(LISTED RECORDS Opens)

A KEGG organism pathway
Organism: Corynebacterium mustelae (Prokaryotes > Bacteria > Actinomycetota > Corynebacterium)

Reaction sequence 1:
1. L-Glutamate => 4-Aminobutanoate. Reaction R00261. No gene of this genome is placed on this step.
2. 4-Aminobutanoate <=> Succinate semialdehyde. 4-Aminobutanoate + 2-Oxoglutarate <=> Succinate semialdehyde + L-Glutamate (R01648, EC 2.6.1.19). Catalysed by 4-aminobutyrate aminotransferase / (S)-3-amino-2-methylpropionate transaminase / 5-aminovalerate transaminase: gabT (CMUST_11915).
3. Succinate semialdehyde => Succinate. Succinate semialdehyde + NAD+ + H2O <=> Succinate + NADH + H+ (R00713, EC 1.2.1.16). Catalysed by succinate-semialdehyde dehydrogenase / glutarate-semialdehyde dehydrogenase: gabD2 (CMUST_01575), gapD (CMUST_11920). Alternatively: Succinate semialdehyde + NADP+ + H2O <=> Succinate + NADPH + H+ (R00714, EC 1.2.1.16, 1.2.1.79). Catalysed by succinate-semialdehyde dehydrogenase / glutarate-semialdehyde dehydrogenase: gabD2, gapD.

Further reactions:
  Acetyl-CoA <=> Acetoacetyl-CoA. 2 Acetyl-CoA <=> CoA + Acetoacetyl-CoA (R00238, EC 2.3.1.9). Catalysed by acetyl-CoA C-acetyltransferase: CMUST_05230, phbA (CMUST_11995).
  Acetoacetate <=> Acetoacetyl-CoA. Succinyl-CoA + Acetoacetate <=> Succinate + Acetoacetyl-CoA (R00410, EC 2.8.3.5). Catalysed by 3-oxoacid CoA-transferase: Oxct1 (CMUST_12010).
  Succinate <=> Fumarate. Quinone + Succinate <=> Hydroquinone + Fumarate (R02164, EC 1.3.5.1). Catalysed by succinate dehydrogenase flavoprotein subunit: sdhA (CMUST_01450); succinate dehydrogenase iron-sulfur subunit: CMUST_01455; succinate dehydrogenase cytochrome b subunit: sdhB (CMUST_01445).
  Pyruvate => Acetyl-CoA. Acetyl-CoA + Formate <=> CoA + Pyruvate (R00212, EC 2.3.1.54). Catalysed by formate C-acetyltransferase: pflB (CMUST_07435).
  Pyruvate => (S)-2-Acetolactate. (S)-2-Acetolactate + CO2 <=> 2 Pyruvate (R00226, EC 2.2.1.6). Catalysed by acetolactate synthase I/II/III large subunit: ilvB (CMUST_06990); acetolactate synthase I/III small subunit: ilvH (CMUST_06995).
  Butanal => Butanoyl-CoA. Butanal + CoA + NAD+ <=> Butanoyl-CoA + NADH + H+ (R01172, EC 1.2.1.10). Catalysed by acetaldehyde dehydrogenase: CMUST_15065.
  Crotonoyl-CoA <=> (S)-3-Hydroxybutanoyl-CoA. (S)-3-Hydroxybutanoyl-CoA <=> Crotonoyl-CoA + H2O (R03026, EC 4.2.1.17). Catalysed by enoyl-CoA hydratase: fadB1 (CMUST_05250).
  (S)-3-Hydroxybutanoyl-CoA <=> Acetoacetyl-CoA. (S)-3-Hydroxybutanoyl-CoA + NAD+ <=> Acetoacetyl-CoA + NADH + H+ (R01975, EC 1.1.1.35). Catalysed by 3-hydroxyacyl-CoA dehydrogenase: CMUST_11990.
  Succinyl-CoA <=> Succinate. Succinyl-CoA + Acetate <=> Acetyl-CoA + Succinate (R10343, EC 2.8.3.18). Catalysed by succinyl-CoA:acetate CoA-transferase: cat1 (CMUST_12890).

The pathway described above: Butanoate metabolism - Corynebacterium mustelae
KEGG pathway cmv00650
Class: Metabolism > Carbohydrate metabolism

(LISTED RECORDS Closes)

**EXERCISE DESCRIPTION**
Every line in the records above that contains the word "pathway" should be copied out.

**ANSWER SPACE**
A KEGG organism pathway
The pathway described above: Butanoate metabolism - Corynebacterium mustelae
KEGG pathway cmv00650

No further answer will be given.